Problem to work on
Filter the data for "gamma" and copy matching lines.

Extracted entries
Reaction sequence 56
1. Starch <=> D-Glucose 1-phosphate. Starch + Orthophosphate <=> Amylose + D-Glucose 1-phosphate (R02111, EC 2.4.1.1). Catalysed by glycogen phosphorylase: BFU36_07825.
2. D-Glucose 1-phosphate <=> D-Glucose 6-phosphate (R08639, EC 5.4.2.2). Catalysed by phosphomannomutase / phosphoglucomutase: BFU36_04880.

Reaction sequence 57
1. Octanoyl-[acp] <=> [Lipoyl-carrier protein E2]-N6-octanoyl-L-lysine. Reaction R12427. No gene of this genome is placed on this step.
2. [Lipoyl-carrier protein E2]-N6-octanoyl-L-lysine <=> Enzyme N6-(dihydrolipoyl)lysine. [Lipoyl-carrier protein E2]-N6-octanoyl-L-lysine + [Fe-S] cluster scaffold protein carrying a [4Fe-4S]2+ cluster + 2 S-Adenosyl-L-methionine + 2 Reduced [2Fe-2S] ferredoxin + 8 H+ <=> Enzyme N6-(dihydrolipoyl)lysine + [Fe-S] cluster scaffold protein + 2 Hydrogen sulfide + 4 Fe2+ + 2 L-Methionine + 2 5'-Deoxyadenosine + 2 Oxidized [2Fe-2S] ferredoxin (R12423, EC 2.8.1.8). Catalysed by lipoyl synthase: BFU36_06245.
3. From the substrate of step 1: Octanoyl-[acp] <=> [Glycine cleavage system H]-N6-octanoyl-L-lysine. Reaction R12428. No gene of this genome is placed on this step.
4. [Glycine cleavage system H]-N6-octanoyl-L-lysine <=> Dihydrolipoylprotein. [Glycine cleavage system H]-N6-octanoyl-L-lysine + [Fe-S] cluster scaffold protein carrying a [4Fe-4S]2+ cluster + 2 S-Adenosyl-L-methionine + 2 Reduced [2Fe-2S] ferredoxin + 8 H+ <=> Dihydrolipoylprotein + [Fe-S] cluster scaffold protein + 2 Hydrogen sulfide + 4 Fe2+ + 2 L-Methionine + 2 5'-Deoxyadenosine + 2 Oxidized [2Fe-2S] ferredoxin (R12424, EC 2.8.1.8). Catalysed by lipoyl synthase: BFU36_06245.

Reaction sequence 58
1. D-Mannose <=> D-Mannose 6-phosphate. Reaction R01326. No gene of this genome is placed on this step.
2. D-Mannose 6-phosphate <=> D-Mannose 1-phosphate (R01818, EC 5.4.2.8). Catalysed by phosphomannomutase / phosphoglucomutase: BFU36_04880.
3. D-Mannose 1-phosphate <=> GDP-mannose. GTP + D-Mannose 1-phosphate <=> Diphosphate + GDP-mannose (R00885, EC 2.7.7.13). Catalysed by mannose-1-phosphate guanylyltransferase: BFU36_04240.

Reaction sequence 59
1. Lycopene <=> gamma-Carotene. Reaction R05341. No gene of this genome is placed on this step.
2. gamma-Carotene <=> beta-Carotene. Reaction R03824. No gene of this genome is placed on this step.
3. beta-Carotene => beta-Cryptoxanthin. beta-Carotene + 2 Reduced ferredoxin + H+ + Oxygen <=> beta-Cryptoxanthin + 2 Oxidized ferredoxin + H2O (R07558, EC 1.14.15.24). Catalysed by beta-carotene 3-hydroxylase: BFU36_07020.
4. beta-Cryptoxanthin => Zeaxanthin. beta-Cryptoxanthin + 2 Reduced ferredoxin + H+ + Oxygen <=> Zeaxanthin + 2 Oxidized ferredoxin + H2O (R07559, EC 1.14.15.24). Catalysed by beta-carotene 3-hydroxylase: BFU36_07020.

Further reactions
  Acetoacetyl-[acp] <=> (3R)-3-Hydroxybutanoyl-[acyl-carrier protein]. (3R)-3-Hydroxybutanoyl-[acyl-carrier protein] + NADP+ <=> Acetoacetyl-[acp] + NADPH + H+ (R04533, EC 1.1.1.100). Catalysed by 3-oxoacyl-[acyl-carrier protein] reductase: BFU36_01550, fabG (BFU36_06650), BFU36_06720, fabG (BFU36_10020), BFU36_10090.
  3-Oxohexanoyl-[acp] <=> (3R)-3-Hydroxyhexanoyl-[acyl-carrier protein]. (3R)-3-Hydroxyhexanoyl-[acyl-carrier protein] + NADP+ <=> 3-Oxohexanoyl-[acp] + NADPH + H+ (R04953, EC 1.1.1.100). Catalysed by 3-oxoacyl-[acyl-carrier protein] reductase: BFU36_01550, fabG, BFU36_06720, BFU36_10090.
  3-Oxooctanoyl-[acp] <=> (3R)-3-Hydroxyoctanoyl-[acyl-carrier protein]. (3R)-3-Hydroxyoctanoyl-[acyl-carrier protein] + NADP+ <=> 3-Oxooctanoyl-[acp] + NADPH + H+ (R04536, EC 1.1.1.100). Catalysed by 3-oxoacyl-[acyl-carrier protein] reductase: BFU36_01550, fabG, BFU36_06720, BFU36_10090.
  3-Oxodecanoyl-[acp] <=> (3R)-3-Hydroxydecanoyl-[acyl-carrier protein]. (3R)-3-Hydroxydecanoyl-[acyl-carrier protein] + NADP+ <=> 3-Oxodecanoyl-[acp] + NADPH (R04534, EC 1.1.1.100). Catalysed by 3-oxoacyl-[acyl-carrier protein] reductase: BFU36_01550, fabG, BFU36_06720, BFU36_10090.
  3-Oxododecanoyl-[acp] <=> (3R)-3-Hydroxydodecanoyl-[acyl-carrier protein]. (3R)-3-Hydroxydodecanoyl-[acyl-carrier protein] + NADP+ <=> 3-Oxododecanoyl-[acp] + NADPH + H+ (R04964, EC 1.1.1.100). Catalysed by 3-oxoacyl-[acyl-carrier protein] reductase: BFU36_01550, fabG, BFU36_06720, BFU36_10090.
  3-Oxotetradecanoyl-[acp] <=> (3R)-3-Hydroxytetradecanoyl-[acyl-carrier protein]. (3R)-3-Hydroxytetradecanoyl-[acyl-carrier protein] + NADP+ <=> 3-Oxotetradecanoyl-[acp] + NADPH + H+ (R04566, EC 1.1.1.100). Catalysed by 3-oxoacyl-[acyl-carrier protein] reductase: BFU36_01550, fabG, BFU36_06720, BFU36_10090.
  3-Oxohexadecanoyl-[acp] <=> (3R)-3-Hydroxypalmitoyl-[acyl-carrier protein]. (3R)-3-Hydroxypalmitoyl-[acyl-carrier protein] + NADP+ <=> 3-Oxohexadecanoyl-[acp] + NADPH + H+ (R04543, EC 1.1.1.100). Catalysed by 3-oxoacyl-[acyl-carrier protein] reductase: BFU36_01550, fabG, BFU36_06720, BFU36_10090.

The pathway described above: Metabolic pathways - Saccharolobus sp. A20
KEGG pathway sula01100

Task result
1. Lycopene <=> gamma-Carotene. Reaction R05341. No gene of this genome is placed on this step.
2. gamma-Carotene <=> beta-Carotene. Reaction R03824. No gene of this genome is placed on this step.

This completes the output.